Unbounded fears may, in fact, be more likely to drive decisions toward "zero risk" in centralized decision processes. There, the costs of decisions are spread over an entire population, while the benefits from pursuing pristine clean-ups are enjoyed by those few near a particular site. The few then have an incentive to invest heavily in lobbying, while the many do not--with obvious results. Experience with many EPA regulations, and the very high cost per year of life saved associated with those regulations, confirms this observation.
The contrast between costly Superfund site clean-ups, which have occurred in a top-down, regulatory framework directed by the EPA, and more recent local remediation of abandoned industrial sites through negotiated settlements offers further testament to this point. Processes that create closer links between those who pay for clean-up costs and those who enjoy the benefits of clean-up offer a discipline missing from traditional top-down approaches. The locally negotiated clean-ups have, in general, been achieved at a fraction of the cost for Superfund sites.
Not all indivisible environmental problems will be well-suited to collective-negotiation processes, however. In a very imperfect world, sometimes national, state, or local restrictions may be the best we can do.
What distinguishes these circumstances? They involve a high degree of public consensus--even among the regulated parties--that limits or "injunctions" against the activity are appropriate. These are those very rare cases in which everyone would be better off if an environmentally damaging practice were ended, but where there will always be incentives to "cheat" unless a restriction can be enforced by law.
Most environmental problems do not share these characteristics, but some problems may come close--as in the use and discharge of acute, well-understood toxins into the air or water. Consider two examples: the case of the "mad hatter" and the problem of cadmium discharges into water in Japan. The term "mad hatter" came from the severe effects of using mercury in the hatter's trade to make felt hats. And in 1950s Japan, mining operations discharged cadmium into water that eventually found its way into the food supply, causing Itai-Itai ("ouch-ouch") disease that results in demineralization of bones.

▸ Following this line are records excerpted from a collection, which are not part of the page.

GCA_000026225.1 (dienerlab/2026_strain_course): GDP-L-fucose biosynthesis I (from GDP-D-mannose)
Organism: an organism or community that the file does not name
4 reactions and 4 genes.

1. GDP-mannose 4,6-hydro-lyase (GDP-4-dehydro-6-deoxy-D-mannose-forming), EC 4.2.1.47
   GDP-mannose -> H2O + GDP-4-dehydro-D-rhamnose  (cytosol)
   Genes: CU928158_2_2009 or CU928158_2_2029
   KEGG R00888; MetaNetX MNXR100377

2. GDP-L-fucose:NADP+ 4-oxidoreductase (3,5-epimerizing), EC 1.1.1.271
   NADP + GDP-L-fucose <-> H+ + NADPH + GDP-4-dehydro-D-rhamnose  (cytosol)
   Genes: CU928158_2_2008 or CU928158_2_2028
   KEGG R05692; MetaNetX MNXR100108

3. rxn04865, EC 1.1.1.271
   GDP-4-dehydro-D-rhamnose <-> GDP-4-keto-6-L-deoxygalactose  (cytosol)
   Genes: CU928158_2_2008 or CU928158_2_2028
   KEGG R07059; MetaNetX MNXR110768

4. rxn04866, EC 1.1.1.271
   H+ + NADPH + GDP-4-keto-6-L-deoxygalactose <-> NADP + GDP-L-fucose  (cytosol)
   Genes: CU928158_2_2008 or CU928158_2_2028
   KEGG R07060; MetaNetX MNXR110769

Genes: CU928158_2_2009, CU928158_2_2029, CU928158_2_2008, CU928158_2_2028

When the source of the disease was pinpointed in 1968, the Japanese government set strict effluent standards for cadmium and prohibited consumption of rice with cadmium concentrations above a specific standard.
In each of these cases, uniform standards on the handling, use, or disposal of these materials might reduce harm, coincide with broad-based public values, and lessen transaction costs associated with case-by-case bargaining or court remedies. In effect, a legal ban enforces a cartel, in which everyone in the industry is able to stop using the dangerous chemicals because they know their competitors will have to stop, too.
Such standards need not always emerge through government actions. When acute problems of this kind become known, the marketplace itself sometimes moves to eliminate use of the offending toxins. For example, after it became clear that vapors from chromium-plating processes resulted in serious health problems for workers, the costs from worker compensation claims drove industries to find ways of safely containing the vapors.